Jak wyjaśnił, o godz. 10 mijał termin składania ofert doradców strategicznych Centralnego Portu Komunikacyjnego, a Horała jest pełnomocnikiem rządu ds. budowy Portu. - Tym się zajmowałem, by być dostępnym, odpowiadać na pytania, wątpliwości - mówił.
- Gdybym wcześniej wiedział, inaczej bym dzień zaplanował - powiedział wiceminister.
Trela zaoferował budzik
Do słów Horały odniósł się Tomasz Trela (Lewica), który poinformował, że przekaże Horale budzik, żeby ten "go miał i zawsze potrafił go sobie nastawić". - On teraz dzwoni. Wyślę go do ministerstwa, żeby minister Horała zawsze już wstawał na głosowanie - wyjaśnił.
- Premiera Morawieckiego, prezesa Kaczyńskiego, ministra Ziobrę, premiera Gowina i ministra Horałę łączy to, że lubią sobie pochrapać do południa i na głosowanie nie poszli.
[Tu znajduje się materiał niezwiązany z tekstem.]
Riboflavin biosynthesis in Byssothecium circinans

Class: Cofactor biosynthesis. Proteins placed by automatic annotation (unreviewed entries).

Sub-pathway: 2-hydroxy-3-oxobutyl phosphate from D-ribulose 5-phosphate
Step 1 of 1: 3,4-dihydroxy-2-butanone-4-phosphate synthase (EC 4.1.99.12). Genes: CC80DRAFT_219143 (A0A6A5TDP6)
  D-ribulose 5-phosphate = (2S)-2-hydroxy-3-oxobutyl phosphate + formate + H(+) [RHEA:18457]

Sub-pathway: riboflavin from 2-hydroxy-3-oxobutyl phosphate and 5-amino-6-(D-ribitylamino)uracil
Step 1 of 2: 6,7-dimethyl-8-ribityllumazine synthase (EC 2.5.1.78). Genes: CC80DRAFT_496845 (A0A6A5TF66)
  (2S)-2-hydroxy-3-oxobutyl phosphate + 5-amino-6-(D-ribitylamino)uracil = 6,7-dimethyl-8-(1-D-ribityl)lumazine + phosphate + 2 H2O + H(+) [RHEA:26152]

Później się dziwią, że głosowanie przegrali. My tak zagłosowaliśmy, żeby zyskać więcej czasu i móc przepracować te ustawy. Dzisiaj moje koleżanki i koledzy, którzy są lekarzami, pracują nad tymi ustawami, które na ostatnią chwilę zostały wrzucone, żeby po raz kolejny nie przyjmować bubla prawnego - mówił Trela w "Debacie Dnia".